Finns Pentti Avomaa and Markku Pekonen were students when they visited Prague in August 1968, keen to learn about Communist Czechoslovakia’s liberal reforms at first hand. However, soon after their arrival they found themselves caught up in a Warsaw Pact military operation to crush the Prague Spring. Now in their early 70s, the pair have come back to Prague to take part in events marking the invasion’s 50th anniversary.
“The situation here was rather interesting. After work people gathered and talked and talked about what the future of Czechoslovakia would be, and what kind of socialism, or communism, they wanted.”
“They weren’t fighting, but talking [laughs].”
Was there a sense of optimism, or did you feel that people were afraid?
Pekonen: “I think there was more a feeling of optimism.”
Avomaa: “We were a little bit afraid that something might happen, I think.
“Because in the spring there had been some military exercises and they continued and continued – they didn’t stop.”
Where were you when you found out that Czechoslovakia had been invaded?
Avomaa: “At about 2 o’clock in the morning we came to a night club at Strahov.
“The music stopped and at first I was a little bit angry. I was going, You should be open – why have you stopped [laughs]?
“Somebody came to explain to us, in English, that Russian troops had come.
“Of course we at first thought that it wasn’t true. But they took us outside this night club and we saw heavy airplanes landing; after every 50 seconds another plane came.
“Then we understood it was true, that the invasion had begun.”
What was your reaction to this incredible news?
Pekonen: “At least for me, the first feeling was that this sounds very improbable, that it was a huge mistake that will now happen.
“I felt that now the Russians wished to turn the wheel of history backwards.”
What kind of things did you see here on the street of Prague? I guess you would have seen crowds and tanks.
Avomaa: “We took a taxi from Strahov in the early morning and drove to the centre of the city.
“We thought that there could be some fighting. More and more people knew what was happening.
“We came to the centre and more and more people were gathering.
Did you see actual violence?
Pekonen: “Yes, we did. The major thing was actually the events at the Radio building.
“The Czechs wished to keep control of the media, I think, and there were a lot of people in the Radio building who refused to come out.
“It was at the top of Wenceslas Square, very near there. The Russians were using loudspeakers and saying, Come out – and if you don’t we will use military violence.
“Which in the end they did. They started shooting and just watched when whole buildings started to go on fire and people were coming out.”
Avomaa: “The first violence was when this group of demonstrators arrived in front of the Communist Party.
“The soldiers began to shoot but upward, not toward people, and then we also had to run.”
How long did you stay in Prague? When did you actually leave?
Pekonen: “I don’t remember exactly, but it was around two or three days later.
“The authorities announced that all foreigners needed to be evacuated.
“They had arranged train transport for all these foreigners, and there were thousands of them.

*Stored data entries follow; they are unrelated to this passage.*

Organism: Sus scrofa
Source: Gene Ontology annotations
Aspect: biological process
Evidence codes: IBA biological aspect of ancestor; IEA electronic annotation

Genes annotated directly: involved in, IBA (11):
GRM1, GRM2, GRM3, GRM4, GRM5, GRM6, GRM7, GRM8, HOMER2, HOMER3, OPHN1

Genes annotated directly: involved in, IEA (7):
- CLN3 (CLN3 lysosomal/endosomal transmembrane protein, battenin)
- FXR1 (FMR1 autosomal homolog 1)
- LRRK2 (leucine rich repeat kinase 2)
- MAPK8IP2 (mitogen-activated protein kinase 8 interacting protein 2)
- PLPPR4 (phospholipid phosphatase related 4)
- RNF167 (ring finger protein 167)
- SYT1 (synaptotagmin 1)

Further genes annotated to more specific terms (12):
- ATAD1 (ATPase family AAA domain containing 1)
- CACNG2 (calcium voltage-gated channel auxiliary subunit gamma 2)
- CACNG3 (calcium voltage-gated channel auxiliary subunit gamma 3)
- CACNG4 (calcium voltage-gated channel auxiliary subunit gamma 4)
- CACNG5 (calcium voltage-gated channel auxiliary subunit gamma 5)
- CACNG7 (calcium voltage-gated channel auxiliary subunit gamma 7)
- CACNG8 (calcium voltage-gated channel auxiliary subunit gamma 8)
- CCL2 (chemokine (C-C motif) ligand 2)
- CCR2 (C-C motif chemokine receptor 2)
- DRD2 (dopamine receptor D2)
- DRD3 (dopamine receptor D3)
- NPS (neuropeptide S)

GO term: regulation of synaptic transmission, glutamatergic
Any process that modulates the frequency, rate or extent of glutamatergic synaptic transmission, the process of communication from a neuron to another neuron across a synapse using the neurotransmitter glutamate.
Identifier: GO:0051966
Parent terms: is a modulation of chemical synaptic transmission
Regulates: regulates synaptic transmission, glutamatergic
Child terms with annotated genes: negative regulation of synaptic transmission, glutamatergic (3); positive regulation of synaptic transmission, glutamatergic (9)
Organism: Homo sapiens
Source: miEAA, GO Annotations indirect mature

microRNAs (50):
hsa-miR-1273h-3p hsa-miR-129-5p hsa-miR-1299 hsa-miR-1304-3p hsa-miR-3158-5p hsa-miR-3166 hsa-miR-3187-3p hsa-miR-335-5p hsa-miR-3663-5p hsa-miR-376a-3p hsa-miR-376b-3p hsa-miR-4418 hsa-miR-4435 hsa-miR-4438 hsa-miR-4527 hsa-miR-4667-3p hsa-miR-4701-5p hsa-miR-4716-5p hsa-miR-4731-5p hsa-miR-4732-3p hsa-miR-4749-3p hsa-miR-4755-3p hsa-miR-4771 hsa-miR-4781-3p hsa-miR-5089-5p
hsa-miR-509-3-5p hsa-miR-509-5p hsa-miR-5193 hsa-miR-548s hsa-miR-5589-5p hsa-miR-588 hsa-miR-6078 hsa-miR-6128 hsa-miR-6131 hsa-miR-619-5p hsa-miR-6503-5p hsa-miR-6504-3p hsa-miR-6506-5p hsa-miR-6753-3p hsa-miR-6807-5p hsa-miR-6854-5p hsa-miR-6881-3p hsa-miR-6887-3p hsa-miR-6890-3p hsa-miR-7107-3p hsa-miR-7151-3p hsa-miR-7705 hsa-miR-874-5p hsa-miR-875-3p hsa-miR-877-3p

microRNA set: all-trans retinol 3,4-desaturase activity (GO:0061896)
MP_ABNORMAL_DENDRITIC_CELL_NUMBER
Mus musculus, MSigDB 2026.2.Mm, Mammalian Phenotype Ontology

anomaly in the number of a cells of hematopoietic origin, typically resident in particular tissues, specialized in the uptake, processing, and transport of antigens to lymph nodes for the purpose of stimulating an immune response via T cell activation

Exact source: MP:0008125

Members (124):
Lyn, Il36g, Gpa33, Duoxa2, Il2rg, Nlrp1a, Tlr8, Tmprss6, Tgfb1, Tnf, Camp, Traf3ip2, Stard7, Lmbr1l, Flt3l, Jak3, Csf1r, Cxcr2, Cx3cr1, Nub1, Hbs1l, Batf3, Stk4, Slamf9, Wdfy4,
Stat2, Zdhhc2, Setx, Tarm1, Col10a1, Ptprc, Itgam, Foxp3, Wbp1l, Itgb2, Lair1, Mmp9, Cyp19a1, Prkdc, Uaca, Tnfsf11, Il1rn, Ccl2, Pla2g2d, Map3k14, Trpm4, Inpp5d, Mavs, Tmem127, Il18,
Dph6, Abcg1, Ifih1, Nlrp10, Pclaf, Mir142hg, Plpp6, Ada, Vps13a, Mfap2, Mgl2, Prkce, Nfkb1, Zbtb46, Ighm, Ciita, Itgax, Plet1, Itgb6, F2rl1, Tcf3, Csf1, Spp1, Cd207, Bcl3,
Siglech, Trappc9, Il10, Ptpn22, 1700016L21Rik, Gramd4, Klra17, Fcer1g, Ccr7, Flt3, Tyk2, Ccr2, Ikzf1, Nfkb2, Arhgef1, Sppl2a, Ighg2c, Ticam1, Clec4d, Gmds, Il15, Fpr2, Fgl2, Ptpn6, Xcl1,
Bach2, Lgr5, Runx3, Clec4e, Irf4, Relb, Tnip1, Cd302, Pld4, Aire, Xrcc5, Bcl11a, Sik3, Traf6, Rhobtb1, Clec4a2, Ftx, Il34, Xcr1, Gpr183, Arpc1b, Mycl, Myd88, Tyrobp
# positive regulation of base-excision repair (GO:1905053)

Organism: Mus musculus
Source: miEAA, GO Annotations indirect mature

microRNAs (17):
mmu-miR-1195, mmu-miR-1199-5p, mmu-miR-181a-5p, mmu-miR-190a-5p, mmu-miR-1b-5p, mmu-miR-3082-5p, mmu-miR-3089-5p, mmu-miR-34b-5p, mmu-miR-466b-3p, mmu-miR-466c-3p, mmu-miR-466m-3p, mmu-miR-466o-3p, mmu-miR-466p-3p, mmu-miR-5135, mmu-miR-759, mmu-miR-7b-5p, mmu-miR-876-5p
# RP11-160E2.13

Organism: Homo sapiens
Source: miEAA, NPInter mature

microRNAs (21):
- hsa-miR-1253
- hsa-miR-1285-5p
- hsa-miR-140-3p
- hsa-miR-143-3p
- hsa-miR-3064-3p
- hsa-miR-3175
- hsa-miR-3613-3p
- hsa-miR-3622b-3p
- hsa-miR-4427
- hsa-miR-4430
- hsa-miR-4469
- hsa-miR-4661-5p
- hsa-miR-4728-3p
- hsa-miR-500a-3p
- hsa-miR-508-3p
- hsa-miR-6081
- hsa-miR-6089
- hsa-miR-6127
- hsa-miR-6133
- hsa-miR-625-3p
- hsa-miR-635
# epicardium

Organism: Danio rerio
Source: ZFIN single-gene phenotypes, by affected structure or process
Aspect: zebrafish anatomy

External layer of the heart.

Genes whose perturbation gives this phenotype (10):
- acvr1l (activin A receptor, type 1 like): (aplastic) acvr1l<tm110b/tm110b> ZDB-PUB-100427-14
- bmp4 (bone morphogenetic protein 4): (hypoplastic) bmp4<st72/st72> ZDB-PUB-100427-14
- cd93 (CD93 molecule): (increased size) cd93<cq29/cq29>; zf745Tg ZDB-PUB-161224-11
- clec14a (C-type lectin domain containing 14A): (increased size) clec14a<cq30/cq30>; zf745Tg ZDB-PUB-161224-11
- hand2 (heart and neural crest derivatives expressed 2): (aplastic) hand2<c99/c99> ZDB-PUB-100427-14
- il11a (interleukin 11a): (increased amount) il11a<uwk25Tg/uwk25Tg>; y1Tg/y1Tg ZDB-PUB-241114-59
- runx1 (RUNX family transcription factor 1): (hyperplastic) runx1<hg1/hg1> ZDB-PUB-200429-4
- tbx5a (T-box transcription factor 5a): (aplastic) tbx5a<m21/m21> ZDB-PUB-100427-14
- tgm2b (transglutaminase 2b): (cell decreased amount) ox182Tg; ox185Tg + CRISPR1-tgm2b + CRISPR2-tgm2b ZDB-PUB-200225-23; (cell decreased amount) ox182Tg + CRISPR1-tgm2b + CRISPR2-tgm2b ZDB-PUB-200225-23; (cell population proliferation increased occurrence) ox182Tg + CRISPR1-tgm2b + CRISPR2-tgm2b ZDB-PUB-200225-23; 1 more
- vclb (vinculin b): (increased amount) vclb<gd4Gt/gd4Gt> ZDB-PUB-160901-2; (cell population proliferation increased occurrence) vclb<gd4Gt/gd4Gt>; pd37Tg ZDB-PUB-160901-2; (hemorrhagic) vclb<gd4Gt/gd4Gt> ZDB-PUB-160901-2; 6 more

Further genes annotated to more specific terms (3):
alpk2 tcf21 wt1a

Identifier: ZFA:0005057
Parent terms: is a anatomical entity; is a portion of tissue; part of heart
Child terms with annotated genes: ventricular epicardium (3)
down PTP1B KO EGF vs basal MEF (Mouse) [18515860]
Mus musculus, Enrichr library SILAC Phosphoproteomics

Study: PMID:18515860
Set type: proteins whose phosphorylation changes after a perturbation
Resource: http://amp.pharm.mssm.edu/lib/keacommandline.jsp

Genes (27):
Arhgap12 Axl Bcar1 Cdk2 Dennd2b Epha2 Ephb3 Ephb4 Fgfr1 Git1 Kirrel1 Lpp Nedd9 Ophn1 Pdgfa Pdgfrb Pik3r3 Plcg1 Ptk2 Pxn Tns1 Rin1 Tgfb1i1 Tjp1 Tnk2
Tns2 Zdhhc8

“There were a lot of Americans, of course Germans, and Nordic students like us.
“We chose the train that went to Nuremberg, Germany and continued from there back home. The other train went to Paris, I remember.”

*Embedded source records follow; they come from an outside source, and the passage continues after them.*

# peptic esophagitis

Organism: Mus musculus
Source: Alliance of Genome Resources disease annotations
Evidence codes: IEA electronic annotation

INFLAMMATION of the ESOPHAGUS that is caused by the reflux of GASTRIC JUICE with contents of the STOMACH and DUODENUM.

Associated genes (13):
- Psmb9 (proteasome (prosome, macropain) subunit, beta type 9 (large multifunctional peptidase 2)): marker via orthology, IEA based on Psmb9 (Rno)
- Cldn4 (claudin 4): marker via orthology, IEA based on Cldn4 (Rno)
- F11r (F11 receptor): marker via orthology, IEA based on F11r (Rno)
- Cldn3 (claudin 3): marker via orthology, IEA based on Cldn3 (Rno)
- Egfr (epidermal growth factor receptor): marker via orthology, IEA based on Egfr (Rno)
- Tjp1 (tight junction protein 1): marker via orthology, IEA based on Tjp1 (Rno)
- Bmp4 (bone morphogenetic protein 4): marker via orthology, IEA based on Bmp4 (Rno)
- Ptges (prostaglandin E synthase): marker via orthology, IEA based on Ptges (Rno)
- Ccl5 (C-C motif chemokine ligand 5): marker via orthology, IEA based on Ccl5 (Rno)
- Il5 (interleukin 5): marker via orthology, IEA based on Il5 (Rno)
- Il13 (interleukin 13): marker via orthology, IEA based on Il13 (Rno)
- Vdr (vitamin D (1,25-dihydroxyvitamin D3) receptor): implicated via orthology, IEA based on VDR (Hsa)
- Tnf (tumor necrosis factor): implicated via orthology, IEA based on Tnf (Rno)

Identifier: DOID:13976
Synonyms: Peptic Esophagitides; peptic reflux disease; Reflux Esophagitides; Reflux Esophagitis; reflux oesophagitis
Parent terms: is a esophagitis; is a peptic ulcer disease
Snoring
Rattus norvegicus, Rat Genome Database disease ontology annotations

Rough, noisy breathing during sleep, due to vibration of the uvula and soft palate.

Identifier: DOID:9000962
Synonyms: Snorings
Parent terms: is a Respiratory Sounds
Evidence codes: ISO sequence orthology

Genes annotated directly (2):
- Kmt2a (lysine methyltransferase 2A): ISO from ClinVar PMID:22795537
- Ddx3x (DEAD-box helicase 3, X-linked): ISO from ClinVar PMID:25741868
negative regulation of lamellipodium morphogenesis
Homo sapiens, Gene Ontology annotations

Any process that stops, prevents or reduces the frequency, rate or extent of lamellipodium morphogenesis.

Identifier: GO:2000393
Parent terms: is a negative regulation of developmental process; is a negative regulation of lamellipodium organization; is a regulation of lamellipodium morphogenesis
Regulates: negatively regulates lamellipodium morphogenesis
Aspect: biological process
Evidence codes: IDA direct assay; IMP mutant phenotype

Genes annotated directly (2):
- KANK1 (KN motif and ankyrin repeat domains 1): involved in, IDA PMID:19171758
- ARPIN (actin related protein 2/3 complex inhibitor): involved in, IMP PMID:24132237
Disease: autosomal dominant intellectual developmental disorder 46
Species: Mus musculus
Database: Alliance of Genome Resources disease annotations
Description: An autosomal dominant intellectual developmental disorder that has material basis in heterozygous mutation in the KCNQ5 gene on chromosome 6q14.
Identifier: DOID:0080237
Synonyms: autosomal dominant mental retardation 46; INTELLECTUAL DISABILITY, AUTOSOMAL DOMINANT 46; KCNQ5-RELATED CONDITION; MRD46
Parent terms: is a autosomal dominant intellectual developmental disorder
Evidence codes: IEA electronic annotation

Associated genes (1):
- Kcnq5 (potassium voltage-gated channel, subfamily Q, member 5): implicated via orthology, IEA based on KCNQ5 (Hsa)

Today, how do you look back at that short period in your lives?
Pekonen: “We certainly think it was a quite unique experience.
“In a way we were grateful to be here, but of course they were extremely tragic events and had lots of repercussions in the whole of Europe.”
Avomaa: “Moscow said in those days that they had to take these troops to Czechoslovakia to save socialism.
“But it is a paradox – I think what happened here destroyed socialism.”
What does it mean to you guys to be back here today, 50 years later?
Avomaa: “Just today we walked near the statue of St. Václav and remembered these days.”
Pekonen: “We’ve had a life of quite many upheavals and today we feel that it’s a very important memory in our lives.
“That’s why we wanted to come here also, to respect the events and the victims, to share these events with Czech people.”